Starting at the top of the entries below, set down every line exactly, please, until you reach the line with "C22972 <=> C22966", which is included too.

START SOURCE MATERIAL

  1-Phosphatidyl-1D-myo-inositol 3,5-bisphosphate <=> 1-Phosphatidyl-1D-myo-inositol 3-phosphate. 1-Phosphatidyl-1D-myo-inositol 3,5-bisphosphate + H2O <=> 1-Phosphatidyl-1D-myo-inositol 3-phosphate + Orthophosphate (R12124, EC 3.1.3.-). Catalysed by phosphatidylinositol 3,5-bisphosphate 5-phosphatase: FIG4 (122506090).
  Dolichol <=> Dolichyl phosphate. CTP + Dolichol <=> CDP + Dolichyl phosphate (R01018, EC 2.7.1.108). Catalysed by dolichol kinase: Dolk (122509170).
  C22972 <=> C22966 + Hexadecanoic acid. C22972 + H2O <=> C22966 + Hexadecanoic acid (R12687, EC 3.-.-.-). Catalysed by GPI inositol-deacylase: PGAP1.
  C22966 <=> C22967. C22966 + H2O <=> C22967 + Unsaturated fatty acid (R13395, EC 3.1.1.-). Catalysed by post-GPI attachment to proteins factor 3: PGAP3.
  Acyl-[acyl-carrier protein] + Malonyl-[acyl-carrier protein] <=> 3-Oxoacyl-[acyl-carrier protein] + CO2 + Acyl-carrier protein (R02768, EC 2.3.1.179). Catalysed by 3-oxoacyl-[acyl-carrier-protein] synthase II: 122512701.

[Other genes on the map]
  RFeSP (122500029): cytochrome b-c1 complex subunit Rieske, mitochondrial [K00411; EC 7.1.1.8]
  122505434: ubiquinol-cytochrome c reductase cytochrome b subunit [K00412]
  Cyt-c1 (122510352): ubiquinol-cytochrome c reductase cytochrome c1 subunit [K00413]
  UQCR-C2 (122499585): ubiquinol-cytochrome c reductase core subunit 2 [K00415]
  UQCR-11 (122498442): ubiquinol-cytochrome c reductase subunit 6 [K00416]
  122507678: ubiquinol-cytochrome c reductase subunit 7 [K00417]
  UQCR-Q (122500460): ubiquinol-cytochrome c reductase subunit 8 [K00418]
  ox (122501350): ubiquinol-cytochrome c reductase subunit 9 [K00419]
  122500491: acyl-CoA Delta(11) desaturase-like [K00507; EC 1.14.19.1]
  122503146: acyl-CoA Delta(11) desaturase-like [K00507; EC 1.14.19.1]
  122503770: acyl-CoA Delta(11) desaturase-like [K00507; EC 1.14.19.1]
  122504241: acyl-CoA Delta-9 desaturase-like [K00507; EC 1.14.19.1]
  122504711: acyl-CoA Delta-9 desaturase-like [K00507; EC 1.14.19.1]
  122504712: acyl-CoA Delta-9 desaturase-like [K00507; EC 1.14.19.1]
  122504713: acyl-CoA Delta-9 desaturase-like [K00507; EC 1.14.19.1]
  122505186: acyl-CoA Delta-9 desaturase-like [K00507; EC 1.14.19.1]
  122505529: acyl-CoA Delta(11) desaturase-like [K00507; EC 1.14.19.1]
  122509050: acyl-CoA Delta(11) desaturase-like [K00507; EC 1.14.19.1]
  122509113: acyl-CoA Delta-9 desaturase [K00507; EC 1.14.19.1]
  122509137: acyl-CoA Delta-9 desaturase-like [K00507; EC 1.14.19.1]
  122509225: acyl-CoA Delta-9 desaturase isoform X1 [K00507; EC 1.14.19.1]
  122509228: acyl-CoA Delta-9 desaturase-like isoform X1 [K00507; EC 1.14.19.1]
  122509229: acyl-CoA Delta-9 desaturase [K00507; EC 1.14.19.1]
  122509237: acyl-CoA Delta-9 desaturase-like [K00507; EC 1.14.19.1]
  122512385: acyl-CoA Delta(11) desaturase-like [K00507; EC 1.14.19.1]
  122512388: acyl-CoA Delta-9 desaturase-like [K00507; EC 1.14.19.1]
  Hsepi (122511160): D-glucuronyl C5-epimerase B [K01793; EC 5.1.3.17]
  ATPsynB (122508468): F-type H+-transporting ATPase subunit b [K02127]
  ATPsynC (122511893): F-type H+-transporting ATPase subunit c [K02128]
  ATPsynE (122499108): F-type H+-transporting ATPase subunit e [K02129]
  ATPsynF (122512082): F-type H+-transporting ATPase subunit f [K02130]
  ATPsynCF6 (122505424): F-type H+-transporting ATPase subunit 6 [K02131]
  blw (122507227): F-type H+-transporting ATPase subunit alpha [K02132]
  ATPsynbeta (122504911): ATP synthase subunit beta, mitochondrial [K02133; EC 7.1.2.2]
  ATPsyndelta (122502197): F-type H+-transporting ATPase subunit delta [K02134]
  122508762: F-type H+-transporting ATPase subunit epsilon [K02135]
  ATPsynO (122512976): F-type H+-transporting ATPase subunit O [K02137]
  ATPsynG (122512311): F-type H+-transporting ATPase subunit g [K02140]
  VhaSFD (122507029): V-type H+-transporting ATPase subunit H [K02144]
  122500670: V-type proton ATPase catalytic subunit A [K02145; EC 7.1.2.2]
  122509855: V-type proton ATPase catalytic subunit A-like [K02145; EC 7.1.2.2]
  VhaAC39-1 (122499667): V-type H+-transporting ATPase subunit d [K02146]
  Vha55 (122502848): V-type proton ATPase subunit B [K02147]
  Vha44 (122509830): V-type H+-transporting ATPase subunit C [K02148]
  Vha36-1 (122498275): V-type H+-transporting ATPase subunit D [K02149]
  Vha26 (122512782): V-type H+-transporting ATPase subunit E [K02150]
  Vha14-1 (122505033): V-type H+-transporting ATPase subunit F [K02151]
  Vha13 (122504258): V-type H+-transporting ATPase subunit G [K02152]
  122500166: V-type H+-transporting ATPase subunit e [K02153]
  Vha100-1 (122500243): V-type proton ATPase 116 kDa subunit a1 [K02154]
  Vha100-2 (122503184): V-type proton ATPase 116 kDa subunit a1-like isoform X1 [K02154]
  Vha16 (122501105): V-type H+-transporting ATPase 16kDa proteolipid subunit [K02155]
  Cox11 (122500668): cytochrome c oxidase assembly protein subunit 11 [K02258]
  Cox17 (122508846): cytochrome c oxidase assembly protein subunit 17 [K02260]
  122510120: cytochrome c oxidase subunit 2 [K02261]
  122512299: cytochrome c oxidase subunit 4 [K02263]
  COX5A (122508612): cytochrome c oxidase subunit 5a [K02264]
  122511294: cytochrome c oxidase subunit 5b [K02265]
  122502207: cytochrome c oxidase subunit 6a [K02266]
  122509435: cytochrome c oxidase subunit 6b [K02267]
  COX7C (122501763): cytochrome c oxidase subunit 7c [K02272]
  Oscillin (122511761): glucosamine-6-phosphate isomerase [K02564; EC 3.5.99.6]
  sfl (122503539): bifunctional heparan sulfate N-deacetylase\/N-sulfotransferase [K02577; EC 3.5.1.-, 2.8.2.8]
  122498174: acetyl-coenzyme A transporter 1 [K03372; EC 2.3.1.-]
  122512988: V-type H+-transporting ATPase 21kDa proteolipid subunit [K03661]
  ND-18 (122507544): NADH dehydrogenase (ubiquinone) Fe-S protein 4 [K03937]
  ND-15 (122499204): NADH dehydrogenase (ubiquinone) Fe-S protein 5 [K03938]
  ND-13A (122499610): NADH dehydrogenase (ubiquinone) Fe-S protein 6 [K03939]
  ND-B8 (122510751): NADH dehydrogenase (ubiquinone) 1 alpha subcomplex subunit 2 [K03946]
  122504224: cytochrome c oxidase subunit NDUFA4-like [K03948]
  ND-13B (122504473): NADH dehydrogenase (ubiquinone) 1 alpha subcomplex subunit 5 [K03949]
  ND-B14 (122506475): NADH dehydrogenase (ubiquinone) 1 alpha subcomplex subunit 6 [K03950]
  122512369: NADH dehydrogenase (ubiquinone) 1 alpha subcomplex subunit 7 [K03951]
  ND-19 (122506625): NADH dehydrogenase (ubiquinone) 1 alpha subcomplex subunit 8 [K03952]
  ND-39 (122498409): NADH dehydrogenase (ubiquinone) 1 alpha subcomplex subunit 9 [K03953]
  ND-ACP (122506737): NADH dehydrogenase (ubiquinone) 1 alpha/beta subcomplex 1, acyl-carrier protein [K03955]
  ND-MNLL (122497880): NADH dehydrogenase (ubiquinone) 1 beta subcomplex subunit 1 [K03957]
  Ndufb2 (122498065): NADH dehydrogenase (ubiquinone) 1 beta subcomplex subunit 2 [K03958]
  ND-B12 (122508229): NADH dehydrogenase (ubiquinone) 1 beta subcomplex subunit 3 [K03959]
  ND-B15 (122499046): NADH dehydrogenase (ubiquinone) 1 beta subcomplex subunit 4 [K03960]
  ND-SGDH (122512125): NADH dehydrogenase (ubiquinone) 1 beta subcomplex subunit 5 [K03961]
  ND-B17 (122499724): NADH dehydrogenase (ubiquinone) 1 beta subcomplex subunit 6 [K03962]
  ND-B18 (122509167): NADH dehydrogenase (ubiquinone) 1 beta subcomplex subunit 7 [K03963]
  ND-B22 (122508578): NADH dehydrogenase (ubiquinone) 1 beta subcomplex subunit 9 [K03965]
  ND-PDSW (122512932): NADH dehydrogenase (ubiquinone) 1 beta subcomplex subunit 10 [K03966]
  PIG-K (122499846): GPI-anchor transamidase subunit K [K05290]
  PIG-T (122501343): GPI-anchor transamidase subunit T [K05292]
  PIG-U (122511801): GPI-anchor transamidase subunit U [K05293]
  CytC (122502028): cytochrome c [K08738]
  NP15.6 (122504205): NADH dehydrogenase (ubiquinone) 1 beta subcomplex subunit 11 [K11351]
  ND-B17.2 (122512367): NADH dehydrogenase (ubiquinone) 1 alpha subcomplex subunit 12 [K11352]
  ND-B16.6 (122500532): NADH dehydrogenase (ubiquinone) 1 alpha subcomplex subunit 13 [K11353]
  122498792: cytochrome P450 307a1-like [K14939]
  Pfrx (122497801): 6-phosphofructo-2-kinase\/fructose-2, 6-bisphosphatase 2 [K19029; EC 2.7.1.105, 3.1.3.46]
  122511505: 6-phosphofructo-2-kinase\/fructose-2, 6-bisphosphatase-like isoform X1 [K19030; EC 2.7.1.105, 3.1.3.46]
  122509216: aromatic-L-amino-acid decarboxylase-like isoform X1 [K22329; EC 4.1.1.25]
  122509217: aromatic-L-amino-acid decarboxylase-like [K22329; EC 4.1.1.25]
  122498780: fumarylacetoacetate hydrolase domain-containing protein 2A isoform X1 [K29029; EC 5.3.2.2]
21. Dodecanoate transport via proton symport
   Dodecanoate (n-C12:0) [periplasm] + H+ [periplasm] -> Dodecanoate (n-C12:0) [cytosol] + H+ [cytosol]

22. Dextrin transport in via proton symport
   H+ [extracellular space] + Dextrin [extracellular space] -> H+ [cytosol] + Dextrin [cytosol]

23. Dihydroxyacetone transport via facilitated diffusion
   Dihydroxyacetone [extracellular space] <-> Dihydroxyacetone [cytosol]

24. Dipeptide transport via ABC system  cgly
   ATP [cytosol] + H2O [cytosol] + Cys-Gly [extracellular space] -> ADP [cytosol] + Cys-Gly [cytosol] + H+ [cytosol] + Phosphate [cytosol]
   Genes: opp3b and E6A57_RS01040 and WP_013085746.1 and WP_013085747.1

25. D-serine transport via proton symport
   H+ [extracellular space] + D-Serine [extracellular space] <-> H+ [cytosol] + D-Serine [cytosol]
   Genes: WP_005721860.1 or WP_013087041.1

26. DTMP transport inout via proton symport
   DTMP [extracellular space] + H+ [extracellular space] <-> DTMP [cytosol] + H+ [cytosol]

27. Iron (II) transport via ABC system
   ATP [cytosol] + H2O [cytosol] + Fe2+ [extracellular space] -> ADP [cytosol] + Fe2+ [cytosol] + H+ [cytosol] + Phosphate [cytosol]
   Genes: WP_013086429.1 or WP_013086961.1

28. Folate transport via proton simport
   H+ [extracellular space] + Folate [extracellular space] <-> H+ [cytosol] + Folate [cytosol]

29. D-fructose transport via PEP:Pyr PTS
   Phosphoenolpyruvate [cytosol] + D-Fructose [extracellular space] -> D-Fructose 1-phosphate [cytosol] + Pyruvate [cytosol]
   Genes: WP_013086926.1 or (E6A57_RS03315 and WP_013086036.1 and WP_013086926.1)

30. D galactose transport in via proton symport
   D-Galactose [extracellular space] + H+ [extracellular space] -> D-Galactose [cytosol] + H+ [cytosol]
   Genes: E6A57_RS10010

31. Galactitol transport via PEP:Pyr PTS
   Phosphoenolpyruvate [cytosol] + Galactitol [extracellular space] -> Galactitol 1-phosphate [cytosol] + Pyruvate [cytosol]

32. D gluconate transport via proton symport
   H+ [extracellular space] + D Gluconate [extracellular space] -> H+ [cytosol] + D Gluconate [cytosol]

33. D-glucose transport via PEP:Pyr PTS
   Phosphoenolpyruvate [cytosol] + D-Glucose [extracellular space] -> D-Glucose 6-phosphate [cytosol] + Pyruvate [cytosol]
   Genes: E6A57_RS03095 and E6A57_RS03315 and WP_013086036.1

34. L-glutamine transport via ABC system, EC 3.6.3.21
   ATP [cytosol] + H2O [cytosol] + L-Glutamine [extracellular space] -> ADP [cytosol] + L-Glutamine [cytosol] + H+ [cytosol] + Phosphate [cytosol]
   Genes: (E6A57_RS02990 and E6A57_RS02980 and E6A57_RS02995 and E6A57_RS02985) or (WP_013086652.1 and WP_013086653.1 and E6A57_RS07545 and WP_013086655.1)

35. L-glutamate transport via ABC system, EC 3.6.3.21
   ATP [cytosol] + H2O [cytosol] + L-Glutamate [extracellular space] -> ADP [cytosol] + L-Glutamate [cytosol] + H+ [cytosol] + Phosphate [cytosol]
   Genes: WP_005718334.1 and WP_013085681.1

36. Sn-Glycerol 3-phosphate transport via ABC system, EC 3.6.3.20
   ATP [cytosol] + H2O [cytosol] + Glycerol 3-phosphate [extracellular space] -> ADP [cytosol] + Glycerol 3-phosphate [cytosol] + H+ [cytosol] + Phosphate [cytosol]
   Genes: E6A57_RS08280 and WP_005725684.1 and WP_013085935.1

37. Hexadecanoate transport via proton symport
   H+ [periplasm] + Hexadecanoate (n-C16:0) [periplasm] -> H+ [cytosol] + Hexadecanoate (n-C16:0) [cytosol]
   Genes: WP_005718721.1

38. L histidine reversible transport via proton symport
   H+ [extracellular space] + L-Histidine [extracellular space] <-> H+ [cytosol] + L-Histidine [cytosol]

39. Ydroxyphenylacetate transport in via proton symporter
   H+ [extracellular space] + 4-Hydroxyphenylacetate [extracellular space] <-> H+ [cytosol] + 4-Hydroxyphenylacetate [cytosol]

40. Hydroquinone transport inout via proton symport
   H+ [extracellular space] + Hydroquinone [extracellular space] <-> H+ [cytosol] + Hydroquinone [cytosol]

41. Indoleacetaldehyde transport  extracellular
   Indole 3 acetaldehyde [cytosol] <-> Indole 3 acetaldehyde [extracellular space]

42. L isoleucine reversible transport via proton symport
   H+ [extracellular space] + L-Isoleucine [extracellular space] <-> H+ [cytosol] + L-Isoleucine [cytosol]
   Genes: WP_013086241.1

43. L leucine reversible transport via proton symport
   H+ [extracellular space] + L-Leucine [extracellular space] <-> H+ [cytosol] + L-Leucine [cytosol]
   Genes: WP_013086241.1

44. Maltose transport via ABC system, EC 3.6.3.19
   ATP [cytosol] + H2O [cytosol] + Maltose [extracellular space] -> ADP [cytosol] + H+ [cytosol] + Maltose [cytosol] + Phosphate [cytosol]
   Genes: (WP_005720054.1 and E6A57_RS09350 and WP_005728195.1) or (WP_013085935.1 and WP_013086587.1 and WP_013086588.1)

45. MALTHPabc
   ATP [cytosol] + H2O [cytosol] + Maltoheptaose [extracellular space] -> ADP [cytosol] + H+ [cytosol] + Maltoheptaose [cytosol] + Phosphate [cytosol]

46. Maltose transport via PEP:Pyr PTS
   Phosphoenolpyruvate [cytosol] + Maltose [extracellular space] -> Maltose 6'-phosphate [cytosol] + Pyruvate [cytosol]
   Genes: E6A57_RS03315 and WP_013086009.1 and WP_013086036.1

47. MAN1P transport inout via proton symport
   H+ [extracellular space] + D-Mannose 1-phosphate [extracellular space] <-> H+ [cytosol] + D-Mannose 1-phosphate [cytosol]

48. L-methionine transport via ABC system
   ATP [cytosol] + H2O [cytosol] + L-Methionine [extracellular space] -> ADP [cytosol] + H+ [cytosol] + L-Methionine [cytosol] + Phosphate [cytosol]
   Genes: WP_005726430.1 and WP_013086257.1 and WP_013086258.1

49. Magnesium transport via ABC system, EC 3.6.3.2
   ATP [cytosol] + H2O [cytosol] + Magnesium [extracellular space] -> ADP [cytosol] + H+ [cytosol] + Magnesium [cytosol] + Phosphate [cytosol]
   Genes: E6A57_RS08265 or WP_013086255.1

50. Mannitol transport via PEP:Pyr PTS
   Phosphoenolpyruvate [cytosol] + D-Mannitol [extracellular space] -> D-Mannitol 1-phosphate [cytosol] + Pyruvate [cytosol]
   Genes: E6A57_RS03315 and WP_013085906.1 and WP_013086036.1

51. Sodium proton antiporter (H:NA is 2)
   Sodium [cytosol] + 2 H+ [extracellular space] -> 2 H+ [cytosol] + Sodium [extracellular space]
   Genes: WP_013086314.1

52. O-antigen unit (O5) translocase
   H+ [periplasm] + Undecaprenyl diphosphate galactose-rhamnose-mannose-abequose-acetyl [cytosol] -> H+ [cytosol] + Undecaprenyl diphosphate galactose-rhamnose-mannose-abequose-acetyl [periplasm]

53. O-antigen unit (O5) translocase
   Undecaprenyl diphosphate galactose-rhamnose-mannose-abequose-acetyl [periplasm] -> Undecaprenyl diphosphate galactose-rhamnose-mannose-abequose-acetyl [extracellular space]

54. Octadecanoate transport via proton symport
   H+ [periplasm] + Octadecanoate (n-C18:0) [periplasm] -> H+ [cytosol] + Octadecanoate (n-C18:0) [cytosol]

55. Octadecenoate transport via proton symport
   H+ [periplasm] + Octadecenoate (n-C18:1) [periplasm] -> H+ [cytosol] + Octadecenoate (n-C18:1) [cytosol]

END SOURCE MATERIAL

_RESPONSE_
  1-Phosphatidyl-1D-myo-inositol 3,5-bisphosphate <=> 1-Phosphatidyl-1D-myo-inositol 3-phosphate. 1-Phosphatidyl-1D-myo-inositol 3,5-bisphosphate + H2O <=> 1-Phosphatidyl-1D-myo-inositol 3-phosphate + Orthophosphate (R12124, EC 3.1.3.-). Catalysed by phosphatidylinositol 3,5-bisphosphate 5-phosphatase: FIG4 (122506090).
  Dolichol <=> Dolichyl phosphate. CTP + Dolichol <=> CDP + Dolichyl phosphate (R01018, EC 2.7.1.108). Catalysed by dolichol kinase: Dolk (122509170).
  C22972 <=> C22966 + Hexadecanoic acid. C22972 + H2O <=> C22966 + Hexadecanoic acid (R12687, EC 3.-.-.-). Catalysed by GPI inositol-deacylase: PGAP1.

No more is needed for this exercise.